Disponibile su YouTube Vaghe stelle dell’Orsa, un film del 1965 diretto da Luchino Visconti. La pellicola vinse il Leone d’oro alla 26ª Mostra internazionale d’arte cinematografica di Venezia. Il titolo riprende l’incipit de Le ricordanze, uno dei Canti di Giacomo Leopardi. Prodotto da Franco Cristaldi, con il soggetto e la sceneggiatura di Suso Cecchi D’Amico, Enrico Medioli e Luchino Visconti, la fotografia di Armando Nannuzzi, il montaggio di Mario Serandrei, le scenografie di Mario Garbuglia e le musiche di César Franck, Vaghe stelle dell’Orsa è interpretato da Claudia Cardinale, Jean Sorel, Michael Craig, Renzo Ricci, Fred Williams, Marie Bell, Amalia Troiani, Paola Pescini, Isacco Politi, Renato Moretti, Vittorio Manfrino, Ferdinando Scarfiotti, Giovanni Rovini.
Trama
Sandra torna alla natìa Volterra con il marito Andrew Dawson. Qui ritrova il fratello Gianni e l’anziana madre ricoverata in una clinica psichiatrica, dove viene accudita dal secondo marito. Il primo è morto in un campo di concentramento. Andrew oltretutto scopre che Gianni e Sandra sono stati uniti da un torbido legame.

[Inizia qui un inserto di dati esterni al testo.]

# Pentose and glucuronate interconversions - Pantoea rwandensis
KEGG pathway kln00040
Organism: Pantoea rwandensis (Prokaryotes > Bacteria > Enterobacteria > Pantoea)
Class: Metabolism > Carbohydrate metabolism

[Glucuronate degradation, glucuronate => pyruvate + glyceraldehyde-3P (module M00061, complete in this genome)]
(1) D-Glucuronate <=> D-Fructuronate (R01482, EC 5.3.1.12). Catalysed by glucuronate isomerase: LH22_04945, LH22_13195.
(2) D-Fructuronate <=> D-Mannonate. D-Mannonate + NAD+ <=> D-Fructuronate + NADH + H+ (R02454, EC 1.1.1.57). Catalysed by fructuronate reductase: LH22_09440, LH22_13190.
(3) D-Mannonate <=> 2-Dehydro-3-deoxy-D-gluconate. D-Mannonate <=> 2-Dehydro-3-deoxy-D-gluconate + H2O (R05606, EC 4.2.1.8). Catalysed by mannonate dehydratase: LH22_05930, LH22_13185.
(4) 2-Dehydro-3-deoxy-D-gluconate <=> 2-Dehydro-3-deoxy-6-phospho-D-gluconate. ATP + 2-Dehydro-3-deoxy-D-gluconate <=> ADP + 2-Dehydro-3-deoxy-6-phospho-D-gluconate (R01541, EC 2.7.1.45). Catalysed by 2-dehydro-3-deoxygluconokinase: LH22_01605, LH22_02125.
(5) 2-Dehydro-3-deoxy-6-phospho-D-gluconate <=> Pyruvate + D-Glyceraldehyde 3-phosphate. 2-Dehydro-3-deoxy-6-phospho-D-gluconate <=> D-Glyceraldehyde 3-phosphate + Pyruvate (R05605, EC 4.1.2.14). Catalysed by 2-dehydro-3-deoxyphosphogluconate aldolase / (4S)-4-hydroxy-2-oxoglutarate aldolase: LH22_11230.

[Galacturonate degradation, bacteria, galacturonate => pyruvate + glyceraldehyde-3P (module M00631, complete in this genome)]
(1) D-Galacturonate <=> D-Tagaturonate (R01983, EC 5.3.1.12). Catalysed by glucuronate isomerase: LH22_04945, LH22_13195.
(2) D-Tagaturonate => D-Altronate. D-Altronate + NAD+ <=> D-Tagaturonate + NADH + H+ (R02555, EC 1.1.1.58). Catalysed by tagaturonate reductase: LH22_04950.
(3) D-Altronate => 2-Dehydro-3-deoxy-D-gluconate. D-Altronate <=> 2-Dehydro-3-deoxy-D-gluconate + H2O (R01540, EC 4.2.1.7). Catalysed by altronate hydrolase: LH22_04955.
(4) 2-Dehydro-3-deoxy-D-gluconate <=> 2-Dehydro-3-deoxy-6-phospho-D-gluconate. Reaction R01541 (LH22_01605, LH22_02125), as in step 4 of module M00061.
(5) 2-Dehydro-3-deoxy-6-phospho-D-gluconate <=> Pyruvate + D-Glyceraldehyde 3-phosphate. Reaction R05605 (LH22_11230), as in step 5 of module M00061.

[Further reactions]
  UDP-glucose <=> UDP-glucuronate. UDP-glucose + H2O + 2 NAD+ <=> UDP-glucuronate + 2 NADH + 2 H+ (R00286, EC 1.1.1.22). Catalysed by UDPglucose 6-dehydrogenase: LH22_06275, LH22_11700.
  D-Xylulose <=> D-Xylulose 5-phosphate. ATP + D-Xylulose <=> ADP + D-Xylulose 5-phosphate (R01639, EC 2.7.1.17). Catalysed by xylulokinase: LH22_02035, LH22_08855.
  D-Glucose 1-phosphate => UDP-glucose. UTP + D-Glucose 1-phosphate <=> Diphosphate + UDP-glucose (R00289, EC 2.7.7.9). Catalysed by UTP--glucose-1-phosphate uridylyltransferase: LH22_09655, LH22_11695.
  L-Gulonate <=> D-Fructuronate. L-Gulonate + NAD+ <=> D-Fructuronate + NADH + H+ (R10848, EC 1.1.1.380). Catalysed by L-gulonate 5-dehydrogenase: LH22_09450.
  3-Dehydro-L-gulonate => 3-Dehydro-L-gulonate 6-phosphate. 3-Dehydro-L-gulonate + ATP <=> 3-Dehydro-L-gulonate 6-phosphate + ADP (R07127, EC 2.7.1.53). Catalysed by L-xylulokinase: LH22_12710.
  L-Xylulose <=> L-Xylulose 5-phosphate. ATP + L-Xylulose <=> ADP + L-Xylulose 5-phosphate (R01901, EC 2.7.1.53). Catalysed by L-xylulokinase: LH22_12710.
  L-Xylulose <=> L-Xylulose 1-phosphate. ATP + L-Xylulose <=> ADP + L-Xylulose 1-phosphate (R01902, EC 2.7.1.5). Catalysed by rhamnulokinase: LH22_12530.
  L-Xylulose 1-phosphate <=> Glycerone phosphate + Glycolaldehyde (R01785, EC 4.1.2.19). Catalysed by rhamnulose-1-phosphate aldolase: LH22_12540.
  2-Dehydro-3-deoxy-D-xylonate <=> Pyruvate. 2-Dehydro-3-deoxy-D-xylonate <=> Pyruvate + Glycolaldehyde (R01782, EC 4.1.2.28). Catalysed by 2-dehydro-3-deoxy-D-pentonate aldolase: LH22_07185.
  D-Xylulose <=> D-Lyxose (R01898, EC 5.3.1.15). Catalysed by D-lyxose ketol-isomerase: LH22_10425.
  5-Dehydro-4-deoxy-D-glucuronate <=> (4S)-4,6-Dihydroxy-2,5-dioxohexanoate (R04383, EC 5.3.1.17). Catalysed by 4-deoxy-L-threo-5-hexosulose-uronate ketol-isomerase: LH22_14025.
  4-Deoxy-L-threo-hex-4-enopyranuronate <=> 5-Dehydro-4-deoxy-D-glucuronate (R13196, EC 4.2.99.25). Catalysed by unsaturated pyranuronate lyase: LH22_13265.
  2-Dehydro-3-deoxy-D-gluconate <=> (4S)-4,6-Dihydroxy-2,5-dioxohexanoate. 2-Dehydro-3-deoxy-D-gluconate + NAD+ <=> (4S)-4,6-Dihydroxy-2,5-dioxohexanoate + NADH + H+ (R01542, EC 1.1.1.127). Catalysed by 2-dehydro-3-deoxy-D-gluconate 5-dehydrogenase: LH22_14030.
  D-Ribulose 5-phosphate <=> D-Xylulose 5-phosphate (R01529, EC 5.1.3.1). Catalysed by ribulose-phosphate 3-epimerase: LH22_03895.
  D-Ribulose <=> D-Ribulose 5-phosphate. ATP + D-Ribulose <=> ADP + D-Ribulose 5-phosphate (R01526, EC 2.7.1.16, 2.7.1.47). Catalysed by L-ribulokinase: LH22_13550; D-ribulokinase: LH22_03525.
  L-Arabinose <=> L-Ribulose (R01761, EC 5.3.1.4). Catalysed by L-arabinose isomerase: LH22_13555.
  L-Ribulose <=> L-Ribulose 5-phosphate. ATP + L-Ribulose <=> ADP + L-Ribulose 5-phosphate (R02439, EC 2.7.1.16). Catalysed by L-ribulokinase: LH22_13550.
  L-Ribulose 5-phosphate <=> D-Xylulose 5-phosphate (R05850, EC 5.1.3.4). Catalysed by L-ribulose-5-phosphate 4-epimerase: araD (LH22_11945).
  Ribitol <=> D-Ribulose. Ribitol + NAD+ <=> D-Ribulose + NADH + H+ (R01895, EC 1.1.1.56). Catalysed by ribitol 2-dehydrogenase: LH22_03530.
  D-Arabitol <=> D-Xylulose. D-Arabitol + NAD+ <=> D-Xylulose + NADH + H+ (R05604, EC 1.1.1.11). Catalysed by D-arabinitol 4-dehydrogenase: LH22_08850.

[Modules complete in this genome]
  Glucuronate degradation, glucuronate => pyruvate + glyceraldehyde-3P (M00061)
  Galacturonate degradation, bacteria, galacturonate => pyruvate + glyceraldehyde-3P (M00631)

“Questo film è un giallo diverso dal consueto. Si è parlato di una Elettra moderna, ma citerò un’altra tragedia classica: l’Edipo re, uno tra i primi gialli mai scritti, in cui il colpevole è il personaggio meno sospettabile. […] Così nel mio film ci sono dei morti e dei presunti responsabili, ma non è detto chi siano i veri colpevoli e le vere vittime. […] Ho scelto il tema dell’incesto perché è l’ultimo tabù della società contemporanea. L’incesto di Vaghe stelle dell’Orsa nasce proprio dall’ambiente in cui i due ragazzi crescono, è un mezzo esasperato e drammatico per unirsi contro la disgregazione della famiglia e la solitudine”.
(Luchino Visconti)
“Visconti, come tutti sanno, ha oscillato per tutta la sua carriera tra il decadentismo di specie rinascimentale e dannunziana sentito come fatalità e tentazione di un mondo fascinoso corrotto e perituro e l’aspirazione ad un mondo nuovo e purificato. Qualche volta ha saputo fondere le sue esigenze, oppure ce le ha date come contrasto e lacerazione. Qualche altra volta invece, si è tenuto al solo decadentismo, cioè ha dimezzato la propria tematica. In Vaghe stelle dell’Orsa il decadentismo rimane solo e domina; donde, nonostante un’apparente tragicità, la mancanza della tragedia: il dramma di Visconti era appunto di non saper rinunziare, di sentirsi dilaniato tra due mondi, quello nuovo che avanza, quello vecchio che scompare. Abolito uno dei termini del contrasto, Visconti ha fatto un film tutto decadente nel quale la frenesia dei personaggi nasconde il carattere immobile ed elegiaco del rapporto erotico-sentimentale tra fratello e sorella.”
(Alberto Moravia)
“Gabriele d’Annunzio, con la voracità dei provinciali famelici che scendono, decisi a tutto, sulle opime città, non ha lasciato in pace nulla e nessuno. Urbino e Volterra, Firenze, la Versilia, Mantova, Venezia. Con Volterra gli andò male: il Forse che sì, forse che no è tra i più fiacchi dei suoi romanzi. Uomo antico ma di cultura attuale, Visconti s’è limitato a tener conto dell’indicazione: Volterra è una splendida “città del silenzio”. Le opaline, i mobili preziosi, le vecchie pietre sono liberty come il decadentismo, come i veli della Tosca musicata da Puccini. La pietà del passato prossimo, ironica pietà perché s’è trattato di un’epoca, tutto sommato, tra le migliori della storia umana, ha aiutato il regista a sovrapporle l’orrore delle età remote e del vicino universo hitleriano: il male del mito si mescola senza riluttanza all’inferno razionale e onnipresente dei lager. Viene perfino il sospetto che in questo film così suo, Visconti abbia voluto contrapporre la “forma” virile, l’idea apollinea, alla sua “matrice” muliebre, figlia degli amplessi che si consumano nella tenebra: “Je suis l’enfant d’un nuit d’Idumée”, come dice Racine in questo verso incantevole. La scelta di Claudia Cardinale appare, in questa direzione, esemplare. Giovane, ma non più adolescente, Claudia è una donna stupenda. Brava attrice, è ancora nel periodo in cui si desidera approfondire in umiltà l’arte e la vita”.
(Pietro Bianchi, 1965)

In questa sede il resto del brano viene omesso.